Meetings should not be brainstorming sessions where you share a vague problem with a group and then ask them to solve it together. There are some cases where an explicit brainstorming session can be helpful, but there is an art to running that kind of meeting, and they should be explicitly framed as divergent (generating many ideas) meetings and not convergent (finding a single answer) meetings.

Since 99% of meetings are convergent, they should start with a proposal that others can comment on, expand on, approve, or challenge.
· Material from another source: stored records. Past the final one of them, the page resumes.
- [CYP1A1 protein affects the susceptibility to the compound] which affects the expression of CST6 mRNA (PMID 38834875)
- [CYP1A1 protein affects the susceptibility to the compound] which affects the expression of CTDSPL2 mRNA (PMID 38834875)
- [CYP1A1 protein affects the susceptibility to the compound] which affects the expression of CTHRC1 mRNA (PMID 38834875)
- [CYP1A1 protein affects the susceptibility to the compound] which affects the expression of CTR9 mRNA (PMID 38834875)
- [CYP1A1 protein affects the susceptibility to the compound] which affects the expression of CTSA mRNA (PMID 38834875)
- [CYP1A1 protein affects the susceptibility to the compound] which affects the expression of CTSK mRNA (PMID 38834875)
- [CYP3A74 protein affects the susceptibility to the compound] which affects the expression of CTSK mRNA (PMID 38834875)
- [CYP1A1 protein affects the susceptibility to the compound] which affects the expression of CUL4A mRNA (PMID 38834875)
- [CYP1A1 protein affects the susceptibility to the compound] which affects the expression of CUL5 mRNA (PMID 38834875)
- [CYP1A1 protein affects the susceptibility to the compound] which affects the expression of CWC22 mRNA (PMID 38834875)
- [CYP1A1 protein affects the susceptibility to the compound] which affects the expression of CXADR mRNA (PMID 38834875)
- [CYP1A1 protein affects the susceptibility to the compound] which affects the expression of CXCL10 mRNA (PMID 38834875)
- [CYP3A74 protein affects the susceptibility to the compound] which affects the expression of CXCL2 mRNA (PMID 38834875)
- [CYP1A1 protein affects the susceptibility to the compound] which affects the expression of CXCL3 mRNA (PMID 38834875)
- [CYP3A74 protein affects the susceptibility to the compound] which affects the expression of CXCL3 mRNA (PMID 38834875)
- [CYP3A74 protein affects the susceptibility to the compound] which affects the expression of CXCL5 mRNA (PMID 38834875)
- [CYP1A1 protein affects the susceptibility to the compound] which affects the expression of CYB561D2 mRNA (PMID 38834875)
- CYP1A1 protein affects the susceptibility to the compound (PMID 38834875)
- [CYP1A1 protein affects the susceptibility to the compound] which affects the expression of CYP2D14 mRNA (PMID 38834875)
- [CYP1A1 protein affects the susceptibility to the compound] which affects the expression of CYP4F8 mRNA (PMID 38834875)
- [CYP1A1 protein affects the susceptibility to the compound] which affects the expression of CYP51A1 mRNA (PMID 38834875)
- [CYP1A1 protein affects the susceptibility to the compound] which affects the expression of CYTB mRNA (PMID 38834875)
- [CYP1A1 protein affects the susceptibility to the compound] which affects the expression of DCAF17 mRNA (PMID 38834875)
- [CYP1A1 protein affects the susceptibility to the compound] which affects the expression of DCAF1 mRNA (PMID 38834875)
- [CYP1A1 protein affects the susceptibility to the compound] which affects the expression of DCBLD1 mRNA (PMID 38834875)
- [CYP1A1 protein affects the susceptibility to the compound] which affects the expression of DCP2 mRNA (PMID 38834875)
- [CYP1A1 protein affects the susceptibility to the compound] which affects the expression of DCUN1D1 mRNA (PMID 38834875)
- [CYP1A1 protein affects the susceptibility to the compound] which affects the expression of DDA1 mRNA (PMID 38834875)
- [CYP1A1 protein affects the susceptibility to the compound] which affects the expression of DDHD1 mRNA (PMID 38834875)
- [CYP1A1 protein affects the susceptibility to the compound] which affects the expression of DDX10 mRNA (PMID 38834875)
- [CYP1A1 protein affects the susceptibility to the compound] which affects the expression of DDX18 mRNA (PMID 38834875)
- [CYP1A1 protein affects the susceptibility to the compound] which affects the expression of DDX21 mRNA (PMID 38834875)
- [CYP1A1 protein affects the susceptibility to the compound] which affects the expression of DDX27 mRNA (PMID 38834875)
- [CYP1A1 protein affects the susceptibility to the compound] which affects the expression of DDX3X mRNA (PMID 38834875)
- [CYP1A1 protein affects the susceptibility to the compound] which affects the expression of DDX42 mRNA (PMID 38834875)
- [CYP1A1 protein affects the susceptibility to the compound] which affects the expression of DDX52 mRNA (PMID 38834875)
- [CYP1A1 protein affects the susceptibility to the compound] which affects the expression of DDX54 mRNA (PMID 38834875)
- [CYP1A1 protein affects the susceptibility to the compound] which affects the expression of DDX6 mRNA (PMID 38834875)
- [CYP1A1 protein affects the susceptibility to the compound] which affects the expression of DEF6 mRNA (PMID 38834875)
- [CYP1A1 protein affects the susceptibility to the compound] which affects the expression of DENND1A mRNA (PMID 38834875)
- [CYP1A1 protein affects the susceptibility to the compound] which affects the expression of DEPDC1B mRNA (PMID 38834875)
- [CYP1A1 protein affects the susceptibility to the compound] which affects the expression of DESI2 mRNA (PMID 38834875)
- [CYP1A1 protein affects the susceptibility to the compound] which affects the expression of DFFA mRNA (PMID 38834875)
- [CYP1A1 protein affects the susceptibility to the compound] which affects the expression of DGKA mRNA (PMID 38834875)
- [CYP1A1 protein affects the susceptibility to the compound] which affects the expression of DGKD mRNA (PMID 38834875)
- [CYP1A1 protein affects the susceptibility to the compound] which affects the expression of DGKE mRNA (PMID 38834875)
- [CYP1A1 protein affects the susceptibility to the compound] which affects the expression of DHRS12 mRNA (PMID 38834875)
- [CYP1A1 protein affects the susceptibility to the compound] which affects the expression of DHX15 mRNA (PMID 38834875)
- [CYP1A1 protein affects the susceptibility to the compound] which affects the expression of DHX29 mRNA (PMID 38834875)
- [CYP1A1 protein affects the susceptibility to the compound] which affects the expression of DHX36 mRNA (PMID 38834875)
- [CYP1A1 protein affects the susceptibility to the compound] which affects the expression of DIAPH1 mRNA (PMID 38834875)
- [CYP1A1 protein affects the susceptibility to the compound] which affects the expression of DIS3 mRNA (PMID 38834875)
- [CYP1A1 protein affects the susceptibility to the compound] which affects the expression of DIXDC1 mRNA (PMID 38834875)
- [CYP1A1 protein affects the susceptibility to the compound] which affects the expression of DKC1 mRNA (PMID 38834875)
- [CYP1A1 protein affects the susceptibility to the compound] which affects the expression of DKK2 mRNA (PMID 38834875)
- [CYP1A1 protein affects the susceptibility to the compound] which affects the expression of DLG1 mRNA (PMID 38834875)
- [CYP1A1 protein affects the susceptibility to the compound] which affects the expression of DMAC2L mRNA (PMID 38834875)
- [CYP1A1 protein affects the susceptibility to the compound] which affects the expression of DMRTA2 mRNA (PMID 38834875)
- [CYP1A1 protein affects the susceptibility to the compound] which affects the expression of DMTF1 mRNA (PMID 38834875)
- [CYP1A1 protein affects the susceptibility to the compound] which affects the expression of DMXL2 mRNA (PMID 38834875)
- [CYP1A1 protein affects the susceptibility to the compound] which affects the expression of DNAI2 mRNA (PMID 38834875)
- [CYP1A1 protein affects the susceptibility to the compound] which affects the expression of DNAJA4 mRNA (PMID 38834875)
- [CYP1A1 protein affects the susceptibility to the compound] which affects the expression of DNAJB14 mRNA (PMID 38834875)
- [CYP1A1 protein affects the susceptibility to the compound] which affects the expression of DNAJB4 mRNA (PMID 38834875)
- [CYP1A1 protein affects the susceptibility to the compound] which affects the expression of DNAJB6 mRNA (PMID 38834875)
- [CYP1A1 protein affects the susceptibility to the compound] which affects the expression of DNAJC1 mRNA (PMID 38834875)
- [CYP1A1 protein affects the susceptibility to the compound] which affects the expression of DNAJC21 mRNA (PMID 38834875)
- [CYP1A1 protein affects the susceptibility to the compound] which affects the expression of DNAJC24 mRNA (PMID 38834875)
- [CYP1A1 protein affects the susceptibility to the compound] which affects the expression of DNAJC25 mRNA (PMID 38834875)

For example, instead of planning a meeting to “figure out what we should do about the EOD/AOD rotation”, do some research, write a short proposal, and plan a short meeting with a few key stakeholders to get feedback on how to improve it, or to get a final decision.

Iterate

If the outcome of the meeting is that your proposal is lacking some key criteria or considerations, then go back, rework, and schedule another short focussed meeting. Don’t try to solve all the problems in real-time in the meeting with the whole group.

Keep it short

Parkinson’s Law implies that a meeting will take up as much time as you give it. It is amazing how much more efficiently you work when you give yourself less time to do so.

Unless you are very certain that a meeting needs to be longer, plan a shorter one, and make sure it is clear and focussed.

Stay on track

Notice when a conversation is no longer serving the purpose of the meeting, and create a culture of simply calling people back into focus.

Come prepared and start on time

A meeting can start on time in a focussed way if the inputs needed for the meeting are prepared upfront.

Some examples:

  1. Is the meeting room booked?
  2. Have the proposal documents been shared?
  3. Have the context, problem, and goal been shared up-front?
  4. Did the meeting leader join the meeting early in order to share the screen so everyone else can get started when they arrive?
Wrap up the meeting with a short summary and next steps

This ensures that everyone is on the same page about what just happened and what to expect from the outcome of the meeting.

“We’ve decided to take approach A. I will ask Dan to prepare a design proposal and book a meeting in two weeks to review the design with you all.”

A meeting should have clear inputs and outputs

Notice that the above is essentially saying that both the inputs and outputs for a meeting should be clearly defined, so that the meeting can function effectively. Good communication and good software design share very similar principles.

Fix what bugs you

If the structure, format, or content of a meeting isn’t working for you, propose a better alternative. What doesn’t work is either simply suffering in silence, or complaining but not solving the problem. Neither of those lead to improvements.

Conclusion

While framed in the context of meetings, most of these ideas apply to any kind of conversation or digital interaction.

When you walk up a colleague or post on Slack to get help, try saying something like: “I’m working on issue X, I’m running into problem Y, and I need your help to unblock me. I’ve tried doing Z, but it isn’t working. Can you tell me what you think I might be missing?

Notice the clear ask there.

Let’s have fewer, shorter, but better meetings.